Items from a data source:
++++++++

A KEGG organism pathway
Organism: Neisseria macacae (Prokaryotes > Bacteria > Betaproteobacteria > Neisseria)
Only part of this genome's gene assignments is listed here.

## Reaction sequence 1
1. Sedoheptulose 7-phosphate <=> D-glycero-beta-D-manno-Heptose 7-phosphate (R05645, EC 5.3.1.28). Catalysed by D-sedoheptulose 7-phosphate isomerase: MON40_01250.
2. D-glycero-beta-D-manno-Heptose 7-phosphate => D-glycero-beta-D-manno-Heptose 1,7-bisphosphate. ATP + D-glycero-beta-D-manno-Heptose 7-phosphate <=> ADP + D-glycero-beta-D-manno-Heptose 1,7-bisphosphate (R05646, EC 2.7.1.167). Catalysed by D-glycero-beta-D-manno-heptose-7-phosphate kinase: hldA (MON40_10130).
3. D-glycero-beta-D-manno-Heptose 1,7-bisphosphate => D-glycero-beta-D-manno-Heptose 1-phosphate. D-glycero-beta-D-manno-Heptose 1,7-bisphosphate + H2O <=> D-glycero-beta-D-manno-Heptose 1-phosphate + Orthophosphate (R05647, EC 3.1.3.82). Catalysed by D-glycero-D-manno-heptose 1,7-bisphosphate phosphatase: gmhB (MON40_10890).
4. D-glycero-beta-D-manno-Heptose 1-phosphate => ADP-D-glycero-beta-D-manno-heptose. ATP + D-glycero-beta-D-manno-Heptose 1-phosphate <=> Diphosphate + ADP-D-glycero-beta-D-manno-heptose (R05644, EC 2.7.7.70). Catalysed by D-glycero-beta-D-manno-heptose 1-phosphate adenylyltransferase: rfaE2 (MON40_11075).
5. ADP-D-glycero-beta-D-manno-heptose <=> ADP-L-glycero-beta-D-manno-heptose (R05176, EC 5.1.3.20). Catalysed by ADP-L-glycero-D-manno-heptose 6-epimerase: rfaD (MON40_10135).

## Reaction sequence 2
1. D-Ribulose 5-phosphate <=> D-Arabinose 5-phosphate. D-Arabinose 5-phosphate <=> D-Ribulose 5-phosphate (R01530, EC 5.3.1.13). Catalysed by arabinose-5-phosphate isomerase: MON40_02575.
2. D-Arabinose 5-phosphate => 3-Deoxy-D-manno-octulosonate 8-phosphate. 3-Deoxy-D-manno-octulosonate 8-phosphate + Orthophosphate <=> Phosphoenolpyruvate + D-Arabinose 5-phosphate + H2O (R03254, EC 2.5.1.55). Catalysed by 2-dehydro-3-deoxyphosphooctonate aldolase (KDO 8-P synthase): kdsA (MON40_07735).
3. 3-Deoxy-D-manno-octulosonate 8-phosphate => 3-Deoxy-D-manno-octulosonate. 3-Deoxy-D-manno-octulosonate 8-phosphate + H2O <=> 3-Deoxy-D-manno-octulosonate + Orthophosphate (R03350, EC 3.1.3.45). Catalysed by 3-deoxy-D-manno-octulosonate 8-phosphate phosphatase (KDO 8-P phosphatase): MON40_02580.
4. 3-Deoxy-D-manno-octulosonate => CMP-3-deoxy-D-manno-octulosonate. CTP + 3-Deoxy-D-manno-octulosonate <=> Diphosphate + CMP-3-deoxy-D-manno-octulosonate (R03351, EC 2.7.7.38). Catalysed by 3-deoxy-manno-octulosonate cytidylyltransferase (CMP-KDO synthetase): kdsB (MON40_10110).

## Reaction sequence 3
1. D-Glucose 1-phosphate => dTDP-glucose. dTTP + D-Glucose 1-phosphate <=> Diphosphate + dTDP-glucose (R02328, EC 2.7.7.24). Catalysed by glucose-1-phosphate thymidylyltransferase: rfbA (MON40_09765).
2. dTDP-glucose => dTDP-4-oxo-6-deoxy-D-glucose. dTDP-glucose <=> dTDP-4-oxo-6-deoxy-D-glucose + H2O (R06513, EC 4.2.1.46). Catalysed by dTDP-glucose 4,6-dehydratase: rffG (MON40_09755).
3. dTDP-4-oxo-6-deoxy-D-glucose <=> dTDP-4-dehydro-beta-L-rhamnose (R06514, EC 5.1.3.13). Catalysed by dTDP-4-dehydrorhamnose 3,5-epimerase: rfbC (MON40_09770).
4. dTDP-4-dehydro-beta-L-rhamnose => dTDP-L-rhamnose. dTDP-L-rhamnose + NADP+ <=> dTDP-4-dehydro-beta-L-rhamnose + NADPH + H+ (R02777, EC 1.1.1.133). Catalysed by dTDP-4-dehydrorhamnose reductase: rfbD (MON40_09830).

## Reaction sequence 4
1. Sedoheptulose 7-phosphate <=> D-glycero-alpha-D-manno-Heptose 7-phosphate (R09769, EC 5.3.1.28). Catalysed by D-sedoheptulose 7-phosphate isomerase: MON40_01250.
2. D-glycero-alpha-D-manno-Heptose 7-phosphate => D-glycero-alpha-D-manno-Heptose 1,7-bisphosphate. Reaction R09770. No gene of this genome is placed on this step.
3. D-glycero-alpha-D-manno-Heptose 1,7-bisphosphate => D-glycero-alpha-D-manno-Heptose 1-phosphate. D-glycero-alpha-D-manno-Heptose 1,7-bisphosphate + H2O <=> D-glycero-alpha-D-manno-Heptose 1-phosphate + Orthophosphate (R09771, EC 3.1.3.83). Catalysed by D-glycero-D-manno-heptose 1,7-bisphosphate phosphatase: gmhB.
4. D-glycero-alpha-D-manno-Heptose 1-phosphate => GDP-D-glycero-alpha-D-manno-heptose. Reaction R09772. No gene of this genome is placed on this step.

## Further reactions
UDP-N-acetyl-alpha-D-glucosamine => UDP-2-acetamido-4-dehydro-2,6-dideoxyglucose. UDP-N-acetyl-alpha-D-glucosamine <=> UDP-2-acetamido-4-dehydro-2,6-dideoxyglucose + H2O (R10266, EC 4.2.1.135). Catalysed by UDP-N-acetylglucosamine 4,6-dehydratase: MON40_11945.
CDP-4-dehydro-6-deoxy-D-glucose => CDP-4-dehydro-3,6-dideoxy-D-glucose. CDP-4-dehydro-3,6-dideoxy-D-glucose + NAD+ + H2O <=> CDP-4-dehydro-6-deoxy-D-glucose + NADH + H+ (R03391, EC 1.17.1.1). Catalysed by CDP-4-dehydro-6-deoxyglucose reductase, E3: MON40_07580.
CDP-4-dehydro-6-deoxy-D-glucose => CDP-4-dehydro-3,6-dideoxy-D-glucose. CDP-4-dehydro-3,6-dideoxy-D-glucose + NADP+ + H2O <=> CDP-4-dehydro-6-deoxy-D-glucose + NADPH + H+ (R03392, EC 1.17.1.1). Catalysed by CDP-4-dehydro-6-deoxyglucose reductase, E3: MON40_07580.
UDP-N-acetyl-alpha-D-glucosamine => UDP-N-acetyl-2-amino-2-deoxy-D-glucuronate. UDP-N-acetyl-alpha-D-glucosamine + 2 NAD+ + H2O <=> UDP-N-acetyl-2-amino-2-deoxy-D-glucuronate + 2 NADH + 2 H+ (R00421, EC 1.1.1.136). Catalysed by UDP-N-acetyl-D-glucosamine dehydrogenase: MON40_11890.
UDP-N-acetyl-2-amino-2-deoxy-D-glucuronate => UDP-2-acetamido-2-deoxy-alpha-D-ribo-hex-3-uluronate. UDP-N-acetyl-2-amino-2-deoxy-D-glucuronate + NAD+ <=> UDP-2-acetamido-2-deoxy-alpha-D-ribo-hex-3-uluronate + NADH + H+ (R10140, EC 1.1.1.335). Catalysed by UDP-N-acetyl-2-amino-2-deoxyglucuronate dehydrogenase: MON40_05915.
D-Glucose 1-phosphate <=> UDP-glucose. UTP + D-Glucose 1-phosphate <=> Diphosphate + UDP-glucose (R00289, EC 2.7.7.9). Catalysed by UTP--glucose-1-phosphate uridylyltransferase: galU (MON40_05990).
N-Acetyl-alpha-D-glucosamine 1-phosphate => UDP-N-acetyl-alpha-D-glucosamine. UTP + N-Acetyl-alpha-D-glucosamine 1-phosphate <=> Diphosphate + UDP-N-acetyl-alpha-D-glucosamine (R00416, EC 2.7.7.23). Catalysed by bifunctional UDP-N-acetylglucosamine pyrophosphorylase / glucosamine-1-phosphate N-acetyltransferase: glmU (MON40_00085).

The pathway described above: O-Antigen nucleotide sugar biosynthesis - Neisseria macacae
KEGG pathway nmb00541
Class: Metabolism > Glycan biosynthesis and metabolism

## Modules complete in this genome
CMP-KDO biosynthesis, ribulose-5P => CMP-KDO (M00063)
ADP-LDmanHep biosynthesis, sedoheptulose-7P => ADP-LDmanHep (M00064)
dTDP-L-Rha biosynthesis, Glc-1P => dTDP-L-Rha (M00793)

++++++++

Within the data above, filter for lines containing the word "glucuronate" and copy each one.

UDP-N-acetyl-alpha-D-glucosamine => UDP-N-acetyl-2-amino-2-deoxy-D-glucuronate. UDP-N-acetyl-alpha-D-glucosamine + 2 NAD+ + H2O <=> UDP-N-acetyl-2-amino-2-deoxy-D-glucuronate + 2 NADH + 2 H+ (R00421, EC 1.1.1.136). Catalysed by UDP-N-acetyl-D-glucosamine dehydrogenase: MON40_11890.
UDP-N-acetyl-2-amino-2-deoxy-D-glucuronate => UDP-2-acetamido-2-deoxy-alpha-D-ribo-hex-3-uluronate. UDP-N-acetyl-2-amino-2-deoxy-D-glucuronate + NAD+ <=> UDP-2-acetamido-2-deoxy-alpha-D-ribo-hex-3-uluronate + NADH + H+ (R10140, EC 1.1.1.335). Catalysed by UDP-N-acetyl-2-amino-2-deoxyglucuronate dehydrogenase: MON40_05915.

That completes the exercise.